Лифт раскрыл пасть. Сестра прыгнула в нее первой и поставила между старческими челюстями ногу в новом итальянском сапожке.
Психиатр опять наполовину усмехнулся, вполне, по-моему, по-человечески, махнул, не поднимая руки, зажатой в кисти пухлой кожаной перчаткой — в жесте мне почудилось сожаление.
Челюсти сомкнулись, лифт потащил гостей вниз.
* * *
Сестра так и не позвонила мне ни через день, ни через неделю. Ни даже через две. На мои обеспокоенные звонки ящик не отвечал — он ни на какие звонки не отвечал.
Ладно, сказала я себе. Когда что-то созреет до сообщения, мне сообщат.
Но чем больше проходило времени, тем больше нарастало ощущение неблагополучия и даже удушающего меня обмана. В конце концов я уговорила себя, что мне пора виниться перед оскорбленной спермой теткой, и набрала ее номер.
— Нет, вы меня достали! — завопила в трубку моя христианская тетка Лиза. — Ты хоть дура прямолинейная, а твоей Валентине и на том свете грехов не отмолить!
Я что-то невнятно бормотала, сожалея о звонке, я не желала знать о чужих грехах, потому что чувствовала, что и без того знаю почти всё, но тетка уже разразилась повестью временных лет. Она признала, что действительно настрочила Валентине паническое по моему поводу послание, требуя, чтобы сестра приняла родственные меры. Тетка выделила вполне кругленькую сумму для этих нужд (в несколько раз больше, чем было заплачено психиатру), сестра мгновенно примчалась меня спасать, энергии у нее всегда было на десятерых, она выудила в миллионном городе самого модного и почти недоступного специалиста, уговорила явиться ко мне на квартиру, чего он вообще никогда не делал, и тут все для всех пошло не так и не туда.
— Чего ж ты ей мужика-то отдала, дура? — отчитывал меня телефон теткиным голосом. — Ей своего было мало? Девку бросить! Да ей едва пятнадцать — что она сейчас наворотит по такому примеру? А Николай?.. Ну, трещотка пустоголовая!.. Да никто ее не бросал, перестань ты! — оборвала тетка мои объяснительные попытки. — Это она перед тобой следы заметала как могла…

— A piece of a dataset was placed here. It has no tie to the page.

Column: 10020_2022_513_MOESM4_ESM.xlsx-DEGs_COVID_vs_other_conditions-DEGs_in_COVID-19_vs_non-viral_ARIs
Genes (1405): A4GALT, AADACL2, AAMDC, AAMP, AASS, ABCA2, ABCA5, ABCA7, ABCC3, ABCC4, ABCF3, ABCG1, ABHD12B, ABHD16A, ABHD3, ABHD5, ABT1, ABTB1, ACAA1, ACAP3, ACBD4, ACBD6, ACOX3, ACP6, ACSBG1, ACSF2, ACTR1B, ADAM17, ADAM22, ADCY6, ADGRA3, ADGRE3, ADGRV1, ADH6, ADIRF, ADM, ADPRHL1, ADRA2A, AGAP3, AGBL2, AGK, AGPAT2, AGTRAP, AHDC1, AIG1, AK1, AK8, AKR7A2, ALDH1A2, ALDH7A1, ALG5, ALG6, ALKBH7, ALS2CL, AMDHD2, AMPD2, ANAPC11, ANKDD1B, ANKH, ANKRD23, ANKRD35, ANKRD37, ANKRD39, ANKRD65, ANKS1A, ANO1, ANO10, ANOS1, ANPEP, AP1M2, AP1S1, AP5Z1, APBB3, APH1B, APMAP, APRT, AQP7, ARAP3, ARF5, ARFGAP1, ARHGAP29, ARHGEF17, ARHGEF18, ARHGEF4, ARHGEF40, ARHGEF5, ARL16, ARL3, ARMC7, ARMCX4, ARPC1A, ARSD, ARVCF, ASB13, ASIC1, ASL, ASMTL, ASPSCR1, ATAD3A, ATG9B, ATL1, ATP13A3, ATP2A3, ATP2C2, ATP6V0A4, ATP6V0B, ATP6V1C2, ATP7A, ATP8B1, AURKAIP1, AZGP1, B3GALNT1, B3GALT4, B9D1, BATF2, BAX, BBC3, BBS10, BCAM, BCAP31, BCKDK, BCL10, BCORL1, BCS1L, BEST4, BICD2, BIN3, BIVM, BMP1, BNIPL, BPHL, BRAT1, BRMS1, BST2, BTD, BTG4, C11orf97, C12orf57, C12orf75, C14orf132, C15orf62, C16orf89, C17orf58, C19orf53, C1QB, C1RL, C1orf141, C1orf35, C1orf56, C2orf15, C5orf63, C6orf136, C9orf72, CA11, CACNB1, CACNB2, CACNB3, CACNG6, CADM4, CALD1, CAMLG, CAMSAP3, CANT1, CAP2, CAPN8, CAPN9, CAPSL, CARD14, CASK, CAT, CATIP, CBFB, CBLB, CBLC, CBX7, CBY1, CCDC12, CCDC124, CCDC137, CCDC171, CCDC28A, CCDC28B, CCDC57, CCDC7, CCDC8, CCDC82, CCHCR1, CCNH, CCNJL, CCNO, CCR1, CCS, CD151, CD164L2, CD207, CD300E, CD58, CD59, CD9, CD99, CD99L2, CDADC1, CDAN1, CDC34, CDC42EP5, CDHR4, CDKN2A, CDNF, CEBPG, CELSR2, CEP131, CEP68, CEP85, CERK, CES1, CETN3, CFAP144, CFAP184, CFAP92, CFAP95, CFAP96, CFAP99, CFTR, CHAD, CHCHD1, CHCHD10, CHCHD6, CHD1L, CHD4, CHIC2, CHID1, CHKA, CHLSN, CHPF, CHPF2, CIB1, CIMIP2B, CITED4, CLCA2, CLCN7, CLDN10, CLDN3, CLDN7, CLEC19A, CLHC1, CLN8, CLPTM1L, CLSTN1, CLTB, CMBL, CMC1, CMPK2, CMTM4, CNFN, CNGA4, CNOT12, CNPPD1, CNTNAP3, CNTROB, COIL, COL18A1, COL21A1, COL4A2, COL4A5, COL4A6, COL6A6, COL9A2, COPA, COX17, COX19, COX6C, COX7B, COXFA4, CPE, CPOX, CPSF1, CPT1A, CRACR2B, CRADD, CREB3L4, CRIP1, CRIPT, CRTC1, CRYL1, CSAD, CSNK2A1, CTC1, CTCF, CTIF, CTNNB1, CTXN1, CXCL10, CXCL11, CXCL9, CYB5D2, CYB5R1, CYBA, CYBRD1, CYC1, CYP11A1, CYP20A1, CYP27A1, CYP2A13, CYP2A6, CYP2A7, CYP2D6, CYP2U1, CYP4A11, CYSRT1, D2HGDH, DAPK3, DARS2, DAW1, DAZAP1, DBI, DBN1, DCDC2B, DCTN3, DCUN1D2, DDAH2, DDB2, DDIT4, DDR1, DDX60, DDX60L, DEGS2, DEK, DEPTOR, DGCR2, DGKA, DHCR24, DHCR7, DHPS, DHRS12, DHRS7, DLEU7, DMAP1, DMBT1, DMKN, DMTN, DMWD, DNAJB11, DNAJB12, DNAJB2, DNAJB5, DNAJC22, DNAJC25, DNAJC30, DNAL4, DNALI1, DNER, DNM1, DNPH1, DOK4, DONSON, DPCD, DPH1, DPP7, DRC12, DRD2, DSC2, DSCAML1, DSE, DVL1, DVL2, DYNC2H1, DYNLRB2, DYNLT2B, DYNLT4, DYNLT5, DYRK3, E4F1, EBP, EBPL, ECH1, ECI1, EDF1, EFNA1, EFNA5, EFNB2, EID3, EIF1B, EIF2B4, EIF2B5, EIF2D, EIF3CL, ELF5, ELL, ELMO3, ELMOD2, ELN, ELP4, EMC7, EMG1, EML3, EML6, ENGASE, ENKD1, ENO2, ENO4, EPHA1, EPHA4, EPHB3, EPHB4, EPM2A, EPPIN, EPSTI1, ERCC3, ERCC5, ERF, ERICH1, ERO1B, ESPN, ESRRA, EXD2, F2R, F5, FA2H, FABP6, FAM161B, FAM174A, FAM185A, FAM227B, FAM3B, FAM3D, FAM43A, FAM86B1, FAN1, FANCC, FBP1, FBXL19, FBXO2, FBXO31, FBXO46, FCER1A, FCGR3A, FCGRT, FDPS, FDXR, FER1L5, FGFR3, FHIP1B, FHOD3, FIS1, FKBP2, FKBP9, FMO5, FN1, FN3K, FN3KRP, FOXO4, FOXQ1, FOXRED1, FPGS, FRMD8, FRMPD2, FURIN, FUT1, FXN, FZD4, FZR1, G6PC3, GAA, GABRD, GADD45A, GAL3ST2, GALE, GALNT11, GALNT2, GAR1, GAS2L2, GAS6, GBE1, GBP1, GBP4, GBP5, GCDH, GEMIN7, GET4, GGT7, GIGYF1, GIMAP4, GINM1, GIPC1, GIPR, GJB3, GJD3, GLB1L2, GLDN, GLTPD2, GLYCTK, GMEB2, GNAI1, GNAL, GNAZ, GNE, GNPTG, GOLGA8B, GOSR2, GPAA1, GPC1, GPM6B, GPR87, GPRC5C, GPSM2, GRAMD4, GRB10, GRIN3B, GSDMD, GSS, GSTA3, GSTM4, GTF2H5, GTPBP6, GUCY2C, HABP4, HACL2, HADH, HADHA, HAGHL, HAUS4, HDAC8, HDDC3, HEBP1, HECW2, HERC5, HERC6, HGSNAT, HID1, HINT2, HIVEP3, HLTF, HMGCS2, HNRNPA1L2, HS6ST1, HSD11B2, HSD17B13, HSF4, HSPA12A, HSPA1A, HSPA2, HSPBAP1, ICAM3, IDNK, IDO1, IER3, IER3IP1, IFI27, IFI44, IFI44L, IFI6, IFIT1, IFIT2, IFIT3, IFIT5, IFITM1, IFITM10, IFITM2, IFITM3, IFNGR1, IFRD2, IFT140, IFT20, IFT27, IGF2R, IGFBP2, IL10RB, IL1R2, IL3RA, IL6R, IMPA2, IMPDH1, INAFM2, INHBB, INO80E, INPP5F, INPP5K, INTS9, IQCC, IQSEC2, IRF2BP1, IRX3, ISG15, ISYNA1, ITGA3, ITGB4, ITGB5, ITM2B, ITPA, ITPR1, IYD, JAG2, JAKMIP3, JDP2, JMJD1C, JMJD8, JRK, JRKL, KAT8, KATNA1, KATNBL1, KCNAB1, KCNH3, KCNJ16, KCNK5, KCTD7, KDELR3, KDM1B, KDM4B, KDM5B, KDSR, KIAA0319, KIF22, KIFC2, KLC4, KLF16, KLF2, KLHDC2, KLHDC8A, KLHL22, KLHL29, KLK11, KNDC1, KRABD2, KREMEN1, KRT10, KRT15, LAMB1, LAMB2, LAMB3, LAMP1, LAMP3, LAMTOR2, LAMTOR4, LAP3, LARP6, LARS2, LBR, LDOC1, LEMD2, LENG8, LFNG, LIAS, LIG1, LMAN2, LMBRD1, LMCD1, LMNA, LMNB2, LMTK1, LNX2, LONP1, LONRF2, LOXHD1, LOXL4, LPCAT1, LPCAT4, LRG1, LRGUK, LRP5, LRPAP1, LRRC43, LRRC45, LRRC49, LRRC56, LRRC61, LRRC71, LRRC74B, LRRC8E, LSM14B, LSM7, LTB4R, LTBP4, LTF, LYPD3, LYPLA2, LYRM4, MACROD1, MAEA, MAFK, MAGOH, MALT1, MAN1B1, MANBA, MANBAL, MANF, MANSC1, MAOB, MAP1LC3A, MAP2K7, MAP3K3, MAP9, MAPK15, MAPRE3, MARVELD2, MASP2, MATN2, MB, MCEE, MCF2L, MCM4, MCOLN1, MEA1, MED10, MED11, MEGF11, MEGF6, MEGF8, MEIG1, MEN1, METTL25B, MFAP2, MFSD8, MGMT, MIB2, MIF, MIF4GD, MKKS, MLF1, MLH3, MMAA, MMP14, MMP24, MNDA, MNMIP1, MOGS, MORN1, MORN5, MPG, MPND, MRLN, MRPL15, MRPL2, MRPL24, MRPL28, MRPL33, MRPL34, MRPL38, MRPL41, MRPL52, MRPL55, MRPS26, MRPS34, MSH2, MSLN, MSRA, MSRB3, MT1X, MTA1, MTERF2, MTFR1, MTHFD2L, MTHFS, MTMR7, MTPN, MTURN, MUL1, MVK, MX1, MX2, MXI1, MXRA5, MYD88, MYDGF, MYG1, MYH10, MYO15B, MZF1, MZT1, NAA38, NAPRT, NAT9, NBEAL2, NCLN, NDFIP2, NDOR1, NDST2, NDUFA1, NDUFA11, NDUFA13, NDUFA2, NDUFA3, NDUFA8, NDUFAB1, NDUFB1, NDUFB10, NDUFB6, NDUFB7, NDUFB8, NDUFC1, NDUFS4, NDUFS6, NDUFV1, NECAP1, NEIL1, NEIL2, NELFB, NELL2, NEURL4, NHLRC4, NHP2, NINL, NIPSNAP3B, NKAP, NME5, NMNAT3, NOL3, NOSIP, NOTCH3, NPM2, NPNT, NPR2, NR1H2, NR2F6, NRBP2, NRIP2, NT5C, NT5DC2, NTMT1, NTN1, NUDT1, NUDT13, NUDT14, NUDT16L1, NYNRIN, OAF, OAS1, OAS2, OAS3, OASL, OAZ2, OBSL1, OCIAD2, OCRL, OGFOD2, OGFRL1, OLFML2A, OR14J1, OR1A1, OR1I1, OR2M3, OR5AS1, OR5H14, ORAI1, OSBPL2, OSGIN1, OSGIN2, OSTC, OVOL2, P4HTM, PABPC1L, PACSIN3, PAGR1, PANK4, PANX2, PAPLN, PAPSS2, PAQR7, PARP14, PARP9, PAX6, PBOV1, PBX1, PBXIP1, PC, PCBD1, PCBD2, PCDH1, PCDHB1, PCDHB11, PCDHB14, PCDHB16, PCDHGC3, PCED1A, PCGF3, PCIF1, PCSK5, PDAP1, PDCL3, PDE5A, PDE7B, PDGFC, PDIA4, PDLIM4, PEPD, PET100, PEX10, PEX11G, PEX5, PEX6, PFDN2, PFDN6, PGAP3, PGRMC1, PHF13, PHGDH, PHKA2, PHLDA3, PHOSPHO1, PHYH, PHYHD1, PI3, PIAS4, PICK1, PID1, PIEZO2, PIGG, PIGN, PIGT, PIGX, PIH1D1, PIK3AP1, PIK3IP1, PIK3R2, PIM3, PINK1, PKD1L3, PKIG, PKP3, PLA2G10, PLA2G6, PLA2R1, PLCD1, PLD2, PLEKHG1, PLEKHG7, PLEKHM2, PLGLB2, PLIN4, PLK3, PMM1, PMVK, PNPLA6, PNPLA7, POFUT2, POLM, POLR2A, POLR2B, POLR2F, POLR2I, POLR2J, POLR2L, POMGNT1, POMK, POR, POU2AF3, PPM1F, PPOX, PPP1R26, PPP1R3E, PPP1R42, PPP4C, PQBP1, PRADC1, PRAF2, PRCP, PRDX2, PRDX4, PRICKLE2, PRIMPOL, PRKAG2, PRKCD, PRKDC, PROCA1, PROS1, PRPF18, PRPF31, PRPS1, PRRT2, PRRT3, PRSS22, PRSS8, PSMB3, PSPH, PTGR1, PTK6, PTK7, PTOV1, PTPDC1, PTPRF, PTPRN2, PTPRS, PTPRZ1, PTRHD1, PTS, PUS1, PWWP2B, PYCR2, PYGB, PYGL, PYROXD2, PZP, QSOX1, R3HCC1, RAB15, RAB17, RAB19, RAB33B, RAB40B, RAB40C, RABAC1, RABEP2, RAD9A, RANBP1, RAP1GAP, RAPGEF3, RAVER1, RBFOX1, RBKS, RBM15, RBM20, RBMXL1, RBP1, REEP4, REEP6, RER1, RERG, RETSAT, RFX1, RGL2, RGL3, RGL4, RGR, RGS1, RHOT2, RIGI, RIIAD1, RILP, RMND1, RNASE4, RNASEH2C, RNASET2, RNF167, RNF26, RNF39, RNLS, ROGDI, ROMO1, RORC, RPGR, RPL26L1, RPL35, RPL36, RPL5, RPLP1, RPS19BP1, RPS21, RPS28, RPS6KB2, RPTN, RRS1, RSAD1, RSAD2, RTP4, RTTN, RUSF1, RXRB, S100A4, SAMD8, SAMD9, SAMD9L, SAMHD1, SART1, SCAMP5, SCAND1, SCARB2, SCARF2, SCGB1A1, SCGB2A1, SCGB3A1, SCN2A, SCN4B, SCNN1B, SCRN2, SCUBE3, SDC1, SDCBP2, SDHAF4, SDR16C5, SEC11C, SEC14L2, SEC14L3, SEC14L5, SEC61A2, SEC61B, SEMA3E, SEMA4B, SEMA5A, SERAC1, SERPINB11, SERPINB6, SERPINF1, SERPING1, SF3B5, SGSM2, SH2B1, SH3BP5L, SH3RF3, SHANK3, SHF, SIGLEC1, SIL1, SIRT7, SIX5, SLC11A2, SLC12A9, SLC13A4, SLC16A3, SLC18B1, SLC19A2, SLC1A1, SLC22A15, SLC22A5, SLC23A1, SLC23A2, SLC25A1, SLC25A10, SLC25A11, SLC25A27, SLC25A29, SLC25A38, SLC25A6, SLC26A11, SLC27A2, SLC29A1, SLC2A4RG, SLC2A8, SLC34A3, SLC35A3, SLC35B3, SLC36A4, SLC37A4, SLC38A10, SLC39A1, SLC39A6, SLC45A3, SLC45A4, SLC46A3, SLC48A1, SLC4A11, SLC4A8, SLC67A1, SLC6A1, SLC75A1, SLC7A6, SLC9A3, SLC9D1, SLIRP, SLITRK6, SLX1B, SMAD9, SMARCD3, SMIM20, SMIM22, SMIM5, SNED1, SNRPB, SNRPC, SNU13, SNX21, SOX12, SOX21, SOX9, SP4, SP8, SPAG7, SPAG8, SPARCL1, SPAST, SPATA20, SPATA31G1, SPATS1, SPDYE1, SPDYE5, SPEF1, SPINT2, SPMIP6, SPNS1, SPON2, SPPL2B, SPSB2, SPSB3, SPTBN4, SPTLC1, SQLE, SRP9, SRSF12, SS18L1, SSNA1, SSR4, ST3GAL4, ST6GALNAC2, ST6GALNAC6, STAT1, STEAP3, STK11, STK16, STRA6, STRADA, STT3A, STUB1, STX10, SULF2, SULT1E1, SULT2B1, SUN2, SUSD4, SVOPL, SYNGR1, SYT2, SYT7, TAF13, TAF6L, TAF9B, TATDN1, TBC1D10A, TBC1D3L, TBCB, TBK1, TBL1X, TCEA2, TCEAL1, TCEAL3, TCFL5, TCN1, TCOF1, TEAD3, TECPR1, TFAP4, TFEC, TFF3, TFPI2, THBS3, THOC7, THRB, THSD4, TIMM13, TIMM44, TIMP3, TIPE3, TJP2, TLE2, TLR5, TM7SF2, TMA7, TMC4, TMCC2, TMED1, TMED9, TMEM107, TMEM115, TMEM120A, TMEM120B, TMEM126A, TMEM14A, TMEM167B, TMEM190, TMEM205, TMEM208, TMEM259, TMEM38B, TMEM43, TMEM44, TMEM45B, TMEM67, TMEM80, TMEM87B, TMEM8B, TMEM9, TMPPE, TNFRSF10D, TNFSF13B, TNIP2, TNS2, TOLLIP, TOMM7, TOR4A, TP53I3, TP73, TPM2, TPP2, TPRA1, TPST1, TRAPPC2L, TRIM22, TRIM3, TRIM69, TRIM8, TRIP10, TRIP6, TRMT112, TRMT61B, TRMU, TRNT1, TRPT1, TSC1, TSC2, TSEN15, TSHR, TSHZ3, TSPAN11, TSPAN12, TSPAN15, TSPAN8, TSPAN9, TSPO, TSSC4, TSTD1, TTC14, TTN, TUSC3, TXNDC12, TXNDC15, TXNDC8, TXNRD3, TYSND1, UBE2H, UBE2J2, UBE2L6, UBTD1, UBXN1, UBXN6, UCN3, ULK1, UNC45A, UNC50, UNC5B, UQCC3, UQCC5, UQCR11, UQCRHL, UROD, USE1, USP18, VAMP1, VARS2, VAT1, VCPKMT, VEGFB, VIPR1, VKORC1L1, VMAC, VMO1, VPS16, VPS28, VPS37C, VPS4A, VPS72, VSIG2, VSTM2L, VWA1, VWA2, VWF, WDR27, WDR46, WFDC6, WFS1, WLS, WNT4, WNT5A, WNT7B, WWOX, XAB2, XAF1, XTBD1, XYLT2, YIF1A, YIPF2, YPEL3, YY2, ZBED6, ZBTB22, ZBTB48, ZCWPW1, ZDBF2, ZDHHC1, ZDHHC23, ZDHHC8, ZDHHC9, ZFP36, ZFP41, ZFYVE19, ZFYVE27, ZGPAT, ZMAT1, ZNF136, ZNF219, ZNF287, ZNF316, ZNF425, ZNF428, ZNF483, ZNF512B, ZNF513, ZNF577, ZNF600, ZNF622, ZNF628, ZNF787, ZNF789, ZNF846, ZNF865, ZNF888, ZSCAN18, ZSWIM7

Я оглушенно попыталась восстановить наше кухонное сидение. Нарушение логики началось с опрокинутого кофе — никакие пальцы у Валентины сроду не дрожали, она мастер спорта по стрельбе, у нее девяносто шесть из ста. А ее упреки великому специалисту, а на автобус опаздывала… Да у нее была неделя без содержания, гневно заявила тетя Лиза. Меня замутило, как при беременности, я поспешила сесть, чтоб ненароком не рухнуть, а трубку вдавила в ухо так, что она из другого вылезла. Не на себя она разговор переводила, это бы ничего, она — чтобы мы не разговаривали, она же усекла что-то с первых мгновений… Да если бы во мне не отозвалось на этого Константина Георгиевича и если бы не отозвалось в нем, в ней бы сработало в рамках обычного, не более, не до потери пульса, чтобы семью бросить. Моя сестренка запаниковала оттого, что теряет не обретя, сестренка не могла пережить, что на ее глазах стала зародышево проявляться возможность сближения двух отдаленных систем. С каким напором она стала призывать меня лечиться! Ты, мол, что — спятил? У нее же крыша едет! Даже про зубы — у самой ни одной пломбы, это у меня четыре… Хреново мне, черт подери. И эта история в ванной — и муж-то бросил, и дочь отказалась — и только для того, чтобы я не заподозрила, не вычислила этот блеф.